I'm running oVirt + Gluster in HCI config and had similar questions as you when
building it out.
- single point of failure in this router (not really - just in case
oVirt is badly broken and I need to access internal vlans to recover it)
There is no SPOF if you're doing 3x HCI nodes. I regularly put 1 of my 3 Nodes into
Maintenance or shutdown Gluster and have had no SPOFs. Are you only doing a single Node?
If so, the point of failure is ... that 1 node :)
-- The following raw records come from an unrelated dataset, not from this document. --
Methane metabolism in Staphylococcus epidermidis VCU120
Subsystem of AGORA2 Staphylococcus epidermidis VCU120, a genome-scale metabolic model of Staphylococcus epidermidis VCU120, version 2.01. It holds 3 reactions and 3 genes.

reaction | equation | compartment | EC | gene rule | PMID
D-arabino-3-Hexulose 6-phosphate formaldehyde-lyase | formaldehyde + D-ribulose 5-phosphate(2-) <-> D-arabino-6-Phospho-hex-3-ulose | cytosol | 4.1.2.43 | SEVCU120_RS04270 | -
6-phospho-3-hexuloisomerase | D-arabino-6-Phospho-hex-3-ulose <-> D-Fructose 6-phosphate | cytosol | 5.3.1.27 | SEVCU120_RS04265 | -
5,10-Methylenetetrahydromethanopterin: NADP+ Oxidoreductase | 5,10-Methylenetetrahydromethanopterin + NADP+ <-> 5,10-Methenyl-5,6,7,8-tetrahydromethanopterin + NADPH | cytosol | - | WP_002438089.1 | -
One subsystem of EMBL GEMs Streptococcus sanguinis SK36, a genome-scale metabolic model of Streptococcus sanguinis SK36: 9 reactions and 8 genes.
The model file names no subsystems; reactions are grouped by the subsystem or pathway that their identifiers have in BiGG, VMH, KEGG or MetaCyc.

reaction | equation | compartment | EC | gene rule | PMID
Glucose 6-phosphate dehydrogenase | D-Glucose 6-phosphate + Nicotinamide adenine dinucleotide phosphate <=> 6-phospho-D-glucono-1,5-lactone + H+ + Nicotinamide adenine dinucleotide phosphate - reduced | cytosol | 1.1.1.49 | YP_001035496.1 | -
6-phosphogluconolactonase | 6-phospho-D-glucono-1,5-lactone + H2O => 6-Phospho-D-gluconate + H+ | cytosol | 3.1.1.31 | YP_001034866.1 | -
Phosphogluconate dehydrogenase | 6-Phospho-D-gluconate + Nicotinamide adenine dinucleotide phosphate => CO2 + Nicotinamide adenine dinucleotide phosphate - reduced + D-Ribulose 5-phosphate | cytosol | 1.1.1.44 | YP_001035743.1 | -
Ribulose 5-phosphate 3-epimerase | D-Ribulose 5-phosphate <=> D-Xylulose 5-phosphate | cytosol | 5.1.3.1 | YP_001036036.1 | -
Transketolase | Alpha-D-Ribose 5-phosphate + D-Xylulose 5-phosphate <=> Glyceraldehyde 3-phosphate + Sedoheptulose 7-phosphate | cytosol | 2.2.1.1 | YP_001035996.1 | -
Transaldolase | Glyceraldehyde 3-phosphate + Sedoheptulose 7-phosphate <=> D-Erythrose 4-phosphate + D-Fructose 6-phosphate | cytosol | 2.2.1.2 | YP_001034293.1 | -
Transketolase | D-Erythrose 4-phosphate + D-Xylulose 5-phosphate <=> D-Fructose 6-phosphate + Glyceraldehyde 3-phosphate | cytosol | 2.2.1.1 | YP_001035996.1 | -
Ribose-5-phosphate isomerase | Alpha-D-Ribose 5-phosphate <=> D-Ribulose 5-phosphate | cytosol | 5.3.1.6 | YP_001035214.1 | -
Glucose 6 phosphate isomerase | D-Glucose 6-phosphate <=> Beta D glucose 6 phosphate | cytosol | 5.3.1.9 | YP_001036098.1 | -

Genes: YP_001035496.1, YP_001036098.1, YP_001035743.1, YP_001034866.1, YP_001036036.1, YP_001035214.1, YP_001034293.1, YP_001035996.1

Subsystem: Pentose phosphate pathway
AGORA2 Bacillus toyonensis HuB4 10: Urea cycle
Organism: Bacillus toyonensis HuB4 10
7 reactions and 12 genes.

1. N-acetylglutamate synthase, EC 2.3.1.1
   Acetyl-CoA + L-glutamate -> N-acetyl-L-glutamate(2-) + CoA + H+  (cytosol)
   Genes: 1053210.3.3367_19_1.peg or 1053210.3.3367_19_1.peg

2. Acetylornithine deacetylase, reversible, EC 3.5.1.14, 3.5.1.16
   N(2)-acetyl-L-ornithine + H2O <-> Acetate + Ornithine  (cytosol)
   Genes: 1053210.3.1659_14.peg or 1053210.3.3365_8.peg or 1053210.3.5089_14.peg

3. ornithine carbamoyltransferase, EC 2.1.3.3
   Carbamoyl phosphate + Ornithine <-> L-citrulline + H+ + phosphate  (cytosol)
   Genes: 1053210.3.3364_21.peg or 1053210.3.5038_21.peg

4. N-acetyl-g-glutamyl-phosphate reductase, EC 1.2.1.38
   2-acetamido-5-oxopentanoate + NADP+ + phosphate <-> N-acetyl-L-gamma-glutamyl phosphate(3-) + H+ + NADPH  (cytosol)
   Genes: 1053210.3.3366_5.peg

5. Arginase, EC 3.5.3.1
   L-arginine + H2O -> Ornithine + Urea  (cytosol)
   Genes: Bacillus_toyonensis_HuB4_10__.RAST.CDS.5318 or Bacillus_toyonensis_HuB4_10__.RAST.CDS.5461

6. L-Glutamate 5-Semialdehyde Dehydratase (Spontaneous)
   L-Glutamate 5-semialdehyde -> 1-Pyrroline-5-carboxylate + H2O + H+  (cytosol)

7. Spermidine Synthase, EC 2.5.1.16
   S-Adenosylmethioninamine + Putrescine -> 5-Methylthioadenosine + H+ + Spermidine  (cytosol)
   Genes: Bacillus_toyonensis_HuB4_10__.RAST.CDS.4451 or Bacillus_toyonensis_HuB4_10__.RAST.CDS.4452 or Bacillus_toyonensis_HuB4_10__.RAST.CDS.4615
Pantothenate and CoA biosynthesis - Wolbachia endosymbiont of Drosophila mauritiana
KEGG pathway wdm00770
Organism: Wolbachia endosymbiont of Drosophila mauritiana (Prokaryotes > Bacteria > Alphaproteobacteria > Wolbachia)
Class: Metabolism > Metabolism of cofactors and vitamins

## Reactions
* Pantetheine 4'-phosphate <=> Dephospho-CoA. ATP + Pantetheine 4'-phosphate <=> Diphosphate + Dephospho-CoA (R03035, EC 2.7.7.3). Catalysed by pantetheine-phosphate adenylyltransferase: EJB00_03390.
* Dephospho-CoA => CoA. ATP + Dephospho-CoA <=> ADP + CoA (R00130, EC 2.7.1.24). Catalysed by dephospho-CoA kinase: coaE (EJB00_03960).
* CoA + Apo-[acyl-carrier protein] => Acyl-carrier protein + Adenosine 3',5'-bisphosphate. CoA + Apo-[acyl-carrier protein] <=> Adenosine 3',5'-bisphosphate + Acyl-carrier protein (R01625, EC 2.7.8.7). Catalysed by holo-[acyl-carrier protein] synthase: EJB00_03780.
AGORA 1.03 Eggerthella sp. 1_3_56FAA: Pyrimidine catabolism
Organism: Eggerthella sp. 1_3_56FAA
6 reactions and 2 genes.

- dUTP + H2O -> dUMP + H+ + Diphosphate in the cytosol. DUTP Diphosphatase (EC 3.6.1.-, 3.6.1.23, 3.6.1.9), encoded by 665943.3.peg.2906.
- dUMP + H2O -> Deoxyuridine + phosphate in the cytosol. 5-Nucleotidase (dUMP) (EC 3.1.3.5, 3.1.3.89), encoded by 665943.3.peg.1504.
- H2O + UMP -> phosphate + Uridine in the cytosol. 5-Nucleotidase (UMP) (EC 3.1.3.5), encoded by 665943.3.peg.1504.
- dCMP + H2O -> Deoxycytidine + phosphate in the cytosol. 5-Nucleotidase (dCMP) (EC 3.1.3.5, 3.1.3.89), encoded by 665943.3.peg.1504.
- CMP + H2O -> Cytidine + phosphate in the cytosol. 5-Nucleotidase (CMP) (EC 3.1.3.5, 3.1.3.91), encoded by 665943.3.peg.1504.
- dTMP + H2O -> phosphate + Thymidine in the cytosol. 5-Nucleotidase (dTMP) (EC 3.1.3.35, 3.1.3.5, 3.1.3.89), encoded by 665943.3.peg.1504.

Genes: 665943.3.peg.2906, 665943.3.peg.1504
cochliobolus_maize_leaf_community (niazchebuet/mazie_CH): Thiamine metabolism (part 2 of 2)
Organism: an organism or community that the file does not name
25 reactions and 57 genes.
The model file names no subsystems; reactions are grouped by the subsystem or pathway that their identifiers have in BiGG, VMH, KEGG or MetaCyc.

15. 2-methyl-4-amino-5-hydroxymethylpyrimidine-diphosphate 4-methyl-5-(2-phosphoethyl)-thiazole 2-methyl-4-aminopyridine-5-methenyltransferase (R03223[p])
   2-Methyl-4-Amino-5-Hydroxymethylpyrimidine Diphosphate + 4-Methyl-5-(2-Phosphoethyl)-Thiazole -> Diphosphate + Thiamin Monophosphate  (compartment p)
   Genes: GRMZM2G401934

16. ATP 4-methyl-5-(2-hydroxyethyl)-thiazole 2-phosphotransferase (R04448[p])
   ATP + 5-(2-Hydroxyethyl)-4-Methylthiazole <-> ADP + 4-Methyl-5-(2-Phosphoethyl)-Thiazole  (compartment p)
   Genes: GRMZM2G094558

17. Thiamin diphosphate phosphohydrolase (R00615[q])
   H2O + Thiamin Diphosphate -> Thiamin Monophosphate + Orthophosphate  (q)
   Genes: GRMZM2G124209

18. thiamin monophosphate phosphohydrolase (R02135[q])
   H2O + Thiamin Monophosphate -> Orthophosphate + Thiamine  (q)
[Reductive pentose phosphate cycle (Calvin cycle) (module M00165, partly present)]
1) CO2 + D-Ribulose 1,5-bisphosphate => 3-Phospho-D-glycerate. Reaction R00024. No gene of this genome is placed on this step.
2) 3-Phospho-D-glycerate <=> 3-Phospho-D-glyceroyl phosphate. Reaction R01512 (134189414), as in step 7 of module M00001.
3) 3-Phospho-D-glyceroyl phosphate <=> D-Glyceraldehyde 3-phosphate. Reaction R01061 (134181930), as in step 6 of module M00001.
4) D-Glyceraldehyde 3-phosphate <=> Glycerone phosphate. Reaction R01015 (134182024), as in step 5 of module M00001.
5) D-Glyceraldehyde 3-phosphate + Glycerone phosphate <=> D-Fructose 1,6-bisphosphate. Reaction R01068 (134191911), as in step 4 of module M00001.
6) D-Fructose 1,6-bisphosphate => D-Fructose 6-phosphate. D-Fructose 1,6-bisphosphate + H2O <=> D-Fructose 6-phosphate + Orthophosphate (R00762, EC 3.1.3.11). Catalysed by fructose-1,6-bisphosphatase I: 134191841.
7) D-Fructose 6-phosphate + D-Glyceraldehyde 3-phosphate <=> D-Erythrose 4-phosphate + D-Xylulose 5-phosphate. Reaction R01067 (134197005), as in step 1 of module M00007.
8) D-Erythrose 4-phosphate + Glycerone phosphate => Sedoheptulose 1,7-bisphosphate. Sedoheptulose 1,7-bisphosphate <=> Glycerone phosphate + D-Erythrose 4-phosphate (R01829, EC 4.1.2.13). Catalysed by fructose-bisphosphate aldolase, class I: 134191911.
9) From the product of step 7: D-Erythrose 4-phosphate + D-Fructose 6-phosphate <=> Sedoheptulose 7-phosphate + D-Glyceraldehyde 3-phosphate. Reaction R08575 (134187337), as in step 2 of module M00007.
10) From the product of step 8: Sedoheptulose 1,7-bisphosphate => Sedoheptulose 7-phosphate. Reaction R01845. No gene of this genome is placed on this step.
11) Sedoheptulose 7-phosphate + D-Glyceraldehyde 3-phosphate <=> D-Ribose 5-phosphate + D-Xylulose 5-phosphate. Reaction R01641 (134197005), as in step 3 of module M00007.
12) D-Ribose 5-phosphate <=> D-Ribulose 5-phosphate. Reaction R01056 (134194936), as in step 5 of module M00007.
13) From the product of step 11: D-Xylulose 5-phosphate <=> D-Ribulose 5-phosphate. Reaction R01529. No gene of this genome is placed on this step.
14) D-Ribulose 5-phosphate => D-Ribulose 1,5-bisphosphate. Reaction R01523. No gene of this genome is placed on this step.

[Pentose phosphate pathway (Pentose phosphate cycle) (module M00004, partly present)]
1) beta-D-Glucose 6-phosphate => D-Glucono-1,5-lactone 6-phosphate. beta-D-Glucose 6-phosphate + NADP+ <=> D-Glucono-1,5-lactone 6-phosphate + NADPH + H+ (R02736, EC 1.1.1.363, 1.1.1.49). Catalysed by glucose-6-phosphate 1-dehydrogenase: 134197208; hexose-6-phosphate dehydrogenase: 134180947. Alternatively: beta-D-Glucose 6-phosphate + NAD+ <=> D-Glucono-1,5-lactone 6-phosphate + NADH + H+ (R10907, EC 1.1.1.363). Catalysed by glucose-6-phosphate 1-dehydrogenase: 134197208.
2) D-Glucono-1,5-lactone 6-phosphate => 6-Phospho-D-gluconate. D-Glucono-1,5-lactone 6-phosphate + H2O <=> 6-Phospho-D-gluconate (R02035, EC 3.1.1.31). Catalysed by 6-phosphogluconolactonase: 134178332; hexose-6-phosphate dehydrogenase: 134180947.
3) 6-Phospho-D-gluconate => D-Ribulose 5-phosphate. Reaction R01528 or R10221. No gene of this genome is placed on this step.
4) D-Ribulose 5-phosphate <=> D-Xylulose 5-phosphate. Reaction R01529. No gene of this genome is placed on this step.
5) From the product of step 3: D-Ribulose 5-phosphate <=> D-Ribose 5-phosphate. Reaction R01056 (134194936), as in step 5 of module M00007.
6) D-Ribose 5-phosphate + D-Xylulose 5-phosphate <=> Sedoheptulose 7-phosphate + D-Glyceraldehyde 3-phosphate. Reaction R01641 (134197005), as in step 3 of module M00007.
7) Sedoheptulose 7-phosphate + D-Glyceraldehyde 3-phosphate <=> D-Erythrose 4-phosphate + D-Fructose 6-phosphate. Reaction R08575 (134187337), as in step 2 of module M00007.
8) D-Erythrose 4-phosphate + D-Xylulose 5-phosphate <=> D-Fructose 6-phosphate + D-Glyceraldehyde 3-phosphate. Reaction R01067 (134197005), as in step 1 of module M00007.
9) D-Fructose 6-phosphate <=> alpha-D-Glucose 6-phosphate. Reaction R13199 (134189434), as in step 2 of module M00001.
10) alpha-D-Glucose 6-phosphate <=> beta-D-Glucose 6-phosphate (R02739, EC 5.3.1.9). Catalysed by glucose-6-phosphate isomerase: 134189434.

[Malonate semialdehyde pathway, propanoyl-CoA => acetyl-CoA (module M00013, partly present)]
1) Propanoyl-CoA => Propenoyl-CoA. Electron-transferring flavoprotein + Propanoyl-CoA <=> Reduced electron-transferring flavoprotein + Propenoyl-CoA (R04432, EC 1.3.8.1). Catalysed by butyryl-CoA dehydrogenase: 134179149.
2) Propenoyl-CoA => 3-Hydroxypropionyl-CoA. 3-Hydroxypropionyl-CoA <=> Propenoyl-CoA + H2O (R03045, EC 4.2.1.17). Catalysed by enoyl-CoA hydratase: 134184935.
3) 3-Hydroxypropionyl-CoA => 3-Hydroxypropanoate. 3-Hydroxypropanoate + CoA <=> 3-Hydroxypropionyl-CoA + H2O (R03158, EC 3.1.2.4). Catalysed by 3-hydroxyisobutyryl-CoA hydrolase: 134194703.
4) 3-Hydroxypropanoate => 3-Oxopropanoate. Reaction R01608. No gene of this genome is placed on this step.
5) 3-Oxopropanoate => Acetyl-CoA. 3-Oxopropanoate + CoA + NAD+ <=> Acetyl-CoA + CO2 + NADH + H+ (R00705, EC 1.2.1.18, 1.2.1.27). Catalysed by malonate-semialdehyde dehydrogenase (acetylating) / methylmalonate-semialdehyde dehydrogenase: 134181200. Alternatively: 3-Oxopropanoate + CoA + NADP+ <=> Acetyl-CoA + CO2 + NADPH + H+ (R00706, EC 1.2.1.18). Catalysed by malonate-semialdehyde dehydrogenase (acetylating) / methylmalonate-semialdehyde dehydrogenase: 134181200.

[Glycine cleavage system (module M00621, partly present)]
1) Glycine + Lipoylprotein => [Protein]-S8-aminomethyldihydrolipoyllysine + CO2. Reaction R03425. No gene of this genome is placed on this step.
2) [Protein]-S8-aminomethyldihydrolipoyllysine + Tetrahydrofolate <=> Dihydrolipoylprotein + 5,10-Methylenetetrahydrofolate + Ammonia (R04125, EC 2.1.2.10). Catalysed by glycine cleavage system T protein (aminomethyltransferase): 134197735.
3) Dihydrolipoylprotein => Lipoylprotein. Dihydrolipoylprotein + NAD+ <=> Lipoylprotein + NADH + H+ (R03815, EC 1.8.1.4). Catalysed by dihydrolipoyl dehydrogenase: 134195389.
4) From the substrate of step 2: Glycine + Tetrahydrofolate => Ammonia + 5,10-Methylenetetrahydrofolate. Glycine + Tetrahydrofolate + NAD+ <=> 5,10-Methylenetetrahydrofolate + Ammonia + CO2 + NADH + H+ (R01221, EC 1.4.1.27). Catalysed by dihydrolipoyl dehydrogenase: 134195389; glycine cleavage system T protein (aminomethyltransferase): 134197735; glycine cleavage system H protein: 134178295.

[Propanoyl-CoA metabolism, propanoyl-CoA => succinyl-CoA (module M00741, partly present)]
1) Propanoyl-CoA => (S)-Methylmalonyl-CoA. ATP + Propanoyl-CoA + HCO3- <=> ADP + Orthophosphate + (S)-Methylmalonyl-CoA (R01859, EC 6.4.1.3). Catalysed by propionyl-CoA carboxylase alpha subunit: 134196350; propionyl-CoA carboxylase beta subunit: 134196656.
2) (S)-Methylmalonyl-CoA => (R)-Methylmalonyl-CoA. Reaction R02765. No gene of this genome is placed on this step.
3) (R)-Methylmalonyl-CoA <=> Succinyl-CoA (R00833, EC 5.4.99.2). Catalysed by methylmalonyl-CoA mutase: 134193432.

* have this router as virtual appliance inside oVirt (something like
pfSense for example)
I'm running pfSense in hardware still (a Netgate ARM device). There's plenty of
opinions on Reddit, StackOverflow, etc. about running any router in VM. There's
several steps you'd need to take when I looked into it, and if you setup pfSense's
interfaces as virtio / vhost I'd imagine you'd bump into limitations b/c those
para devices weren't intended to do things like hardware offload, advanced routing,
etc.; so you may have to setup PCI passthru / SR-IOV to get all of pfSense's routing
capabilities. So I'm keeping pfSense in hardware ... though I've thought of
creating a backup pfSense instance in VM encase of hardware disaster to keep my Internet
up in "limp mode" ... but creating a cellular Hotspot is my current backup plan
:)
Install all hosts and HE with public addresses
Why? The HE is a manager to the cluster and sits on the management network (ovirtmgmt),
so giving it public IPs would be adding a security risk to the setup. I keep my HE
accessible only via local VLAN and that's how most folks lock it down. Are you
thinking the HE or HCI includes a load balancer? Eitherway, oVirt doesn't, but
putting a load balancer in front of VM's and giving it your public IP would make more
sense for exposing things to the Internet ... but I'm assuming too much and don't
know what your cluster will be running.